▶ _About this exercise_
The answer should consist of every line in the material below that has the word "Column".

==== Data records

Paper: PMC8857226
Gene lists read by software from the paper's tables and supplementary files (Rummagene). Names were converted to human gene symbols, whatever the organism studied; row order is not kept.

Column: 41467_2022_28599_MOESM7_ESM.xlsx-3-Ortholist_mATF4_targets-Ensembl_ID
Caption: a Transgenic animals (wbmEx26 [Patf-**4**)  Supplementary Data 4
Genes (283): AARS1 ABCC4 ACACA ACAD8 ACOT2 ACOX2 AGAP1 ALDH18A1 ALDH1L2 AMACR ANAPC1 ANGPTL4 ANK2 ANP32B APBB2 ARHGEF2 ARID5B ARPC5L ASNS ATF3 ATF5 ATF6 ATL2 ATP6V1G1 ATXN2L B9D2 BCAT1 BCAT2 BHLHE22 BLTP3A BNIP1 BOLA1 BTF3L4 CABP1 CALCRL CALHM6 CAMSAP1 CARS1 CASP4 CDSN CEBPG CHAC1 CILK1 CLCN3 CLIC4 CNOT1 CNPY2 COASY COL18A1 CR1L CRISPLD2 CRLS1 CTH CUL2 CYB5R1 DAAM1 DDC DDR2 DEGS2 DHX57 DNAJA3 DNAJB12 DPF2 DPYSL2 DUSP6 DUT DYSF ECHS1 EDEM3 EIF1 EIF2S2 EIF3C EIF4G2 EIF5 EPRS1 ERLIN1 ETF1 ETS1 FADS3 FBXL2 FBXO11 FLAD1 FLNC GARS1 GHITM GNG5 GNPNAT1 GOLIM4 GOT1 GPAM GPATCH3 GPR85 GPT2 GPX4 GRB10 GSK3A GSTO1 GTPBP2 GTPBP4 H2AZ1 HDAC8 HERPUD1 HSPA5 HTATIP2 IARS1 IFT172 INCENP INPP4B INPP5B IP6K2 IPMK ITGB5 ITGB7 JAGN1 JDP2 KCNT2 KDM5A KDM6B KHNYN KIF13B KIFC1 KLF4 KLHDC10 LARS1 LEPROTL1 LGALS3 LGALS8 LMO4 LONP1 LRRK1 LSG1 LSM14A LTBP3 MACROD1 MARS1 MAZ METTL9 MMP19 MRAS MRPL13 MRPL24 MRPL54 MTHFD1L MTHFD2 MTHFR MTM1 MYCBP2 NAAA NARS1 NDRG1 NFE2L1 NFKB1 NFU1 NIPBL NME2 NOSIP NUCLEOLIN OTUB2 PACSIN2 PAQR3 PAX8 PCK2 PDE1A PEDS1 PER2 PER3 PFDN1 PGPEP1L PHF10 PHGDH PHYHD1 PIK3C2G PKMYT1 PLD1 PLEKHH3 POP5 PPP2R5A PRKG2 PRSS36 PSAT1 PTBP1 PTPN12 PTPN21 PTPRS PYCR1 RAB39B RAD21 RAN RBM39 RBM4 RCC2 RPL13A RPL7 RPRD2 RPS6KA2 RSBN1 RUNX3 RUVBL2 SAMD8 SARS1 SCPEP1 SEMA6D SERPINB9 SESN2 SH3BP5L SHMT2 SLC16A14 SLC19A2 SLC1A4 SLC1A5 SLC1A7 SLC20A1 SLC25A28 SLC25A33 SLC25A39 SLC35B4 SLC38A2 SLC3A2 SLC41A3 SLC6A9 SLC7A1 SLC7A5 SLC9A9 SLIT1 SLTM SNAI2 SNRNP35 SNX12 SNX33 SOAT2 SPATS2 SPEN SRPK1 SRSF1 STARD5 STK40 SURF6 SYNJ2 TAF15 TAF5 TAGLN2 TARS1 TBC1D9B TBPL1 TLCD2 TMTC2 TNFAIP2 TNKS TNPO1 TOR3A TRIB3 TRIM35 TRIM66 TSC22D3 TSPAN5 TSPYL4 UBA3 UBE2G2 UBE2L3 UBE2W UBR2 UBR4 UQCRC2 UQCRQ USP11 USP2 USP36 USP6NL VAC14 VARS1 VLDLR VPS54 WARS1 WBP4 WWP2 WWTR1 XPOT YARS1 YPEL5 YWHAG ZBTB7B ZBTB7C ZYG11B

Column: 41467_2022_28599_MOESM7_ESM.xlsx-3-Ortholist_mATF4_targets-HGNC_Symbol
Caption: a Transgenic animals (wbmEx26 [Patf-**4**)  Supplementary Data 4
Genes (281): AARS1 ABCC4 ACACA ACAD8 ACOT2 ACOX2 AGAP1 ALDH18A1 ALDH1L2 AMACR ANAPC1 ANGPTL4 ANK2 ANP32B APBB2 ARHGEF2 ARID5B ARPC5L ASNS ATF3 ATF5 ATF6 ATL2 ATP6V1G1 ATXN2L B9D2 BCAT1 BCAT2 BHLHE22 BLTP3A BNIP1 BOLA1 BTF3L4 CABP1 CALCRL CALHM6 CAMSAP1 CARS1 CASP4 CDSN CEBPG CHAC1 CILK1 CLCN3 CLIC4 CNOT1 CNPY2 COASY COL18A1 CR1L CRISPLD2 CRLS1 CTH CUL2 CYB5R1 DAAM1 DDC DDR2 DEGS2 DHX57 DNAJA3 DNAJB12 DPF2 DPYSL2 DUSP6 DUT DYSF ECHS1 EDEM3 EIF1 EIF2S2 EIF3C EIF4G2 EIF5 EPRS1 ERLIN1 ETF1 ETS1 FADS3 FBXL2 FBXO11 FLAD1 FLNC GHITM GNG5 GNPNAT1 GOLIM4 GOT1 GPAM GPATCH3 GPR85 GPT2 GPX4 GRB10 GSK3A GSTO1 GTPBP2 GTPBP4 H2AZ1 HDAC8 HERPUD1 HSPA5 HTATIP2 IARS1 IFT172 INCENP INPP4B INPP5B IP6K2 IPMK ITGB5 ITGB7 JAGN1 JDP2 KCNT2 KDM5A KDM6B KHNYN KIF13B KIFC1 KLF4 KLHDC10 LARS1 LEPROTL1 LGALS3 LGALS8 LMO4 LONP1 LRRK1 LSG1 LSM14A LTBP3 MACROD1 MAZ METTL9 MMP19 MRAS MRPL13 MRPL24 MRPL54 MTHFD1L MTHFD2 MTHFR MTM1 MYCBP2 NAAA NARS1 NDRG1 NFE2L1 NFKB1 NFU1 NIPBL NME2 NOSIP NUCLEOLIN OTUB2 PACSIN2 PAQR3 PAX8 PCK2 PDE1A PEDS1 PER2 PER3 PFDN1 PGPEP1L PHF10 PHGDH PHYHD1 PIK3C2G PKMYT1 PLD1 PLEKHH3 POP5 PPP2R5A PRKG2 PRSS36 PSAT1 PTBP1 PTPN12 PTPN21 PTPRS PYCR1 RAB39B RAD21 RAN RBM39 RBM4 RCC2 RPL13A RPL7 RPRD2 RPS6KA2 RSBN1 RUNX3 RUVBL2 SAMD8 SCPEP1 SEMA6D SERPINB9 SESN2 SH3BP5L SHMT2 SLC16A14 SLC19A2 SLC1A4 SLC1A5 SLC1A7 SLC20A1 SLC25A28 SLC25A33 SLC25A39 SLC35B4 SLC38A2 SLC3A2 SLC41A3 SLC6A9 SLC7A1 SLC7A5 SLC9A9 SLIT1 SLTM SNAI2 SNRNP35 SNX12 SNX33 SOAT2 SPATS2 SPEN SRPK1 SRSF1 STARD5 STK40 SURF6 SYNJ2 TAF15 TAF5 TAGLN2 TARS1 TBC1D9B TBCE TBPL1 TLCD2 TMTC2 TNFAIP2 TNKS TNPO1 TOR3A TRIB3 TRIM35 TRIM66 TSC22D3 TSPAN5 TSPYL4 UBA3 UBE2G2 UBE2L3 UBE2W UBR2 UBR4 UQCRC2 UQCRQ USP11 USP2 USP36 USP6NL VAC14 VARS1 VLDLR VPS54 WARS1 WBP4 WWP2 WWTR1 XPOT YARS1 YPEL5 YWHAG ZBTB7B ZBTB7C ZYG11B

Column: 41467_2022_28599_MOESM7_ESM.xlsx-4-SharedATF4targets-Ensembl_ID; 41467_2022_28599_MOESM7_ESM.xlsx-4-SharedATF4targets-HGNC_Symbol
Caption: a Transgenic animals (wbmEx26 [Patf-**4**)  Supplementary Data 4
Genes (7): CHAC1 CTH GSTO1 LGALS3 LGALS8 SLC1A2 YWHAG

========

▶ _Answer space_
Column: 41467_2022_28599_MOESM7_ESM.xlsx-3-Ortholist_mATF4_targets-Ensembl_ID
Column: 41467_2022_28599_MOESM7_ESM.xlsx-3-Ortholist_mATF4_targets-HGNC_Symbol
Column: 41467_2022_28599_MOESM7_ESM.xlsx-4-SharedATF4targets-Ensembl_ID; 41467_2022_28599_MOESM7_ESM.xlsx-4-SharedATF4targets-HGNC_Symbol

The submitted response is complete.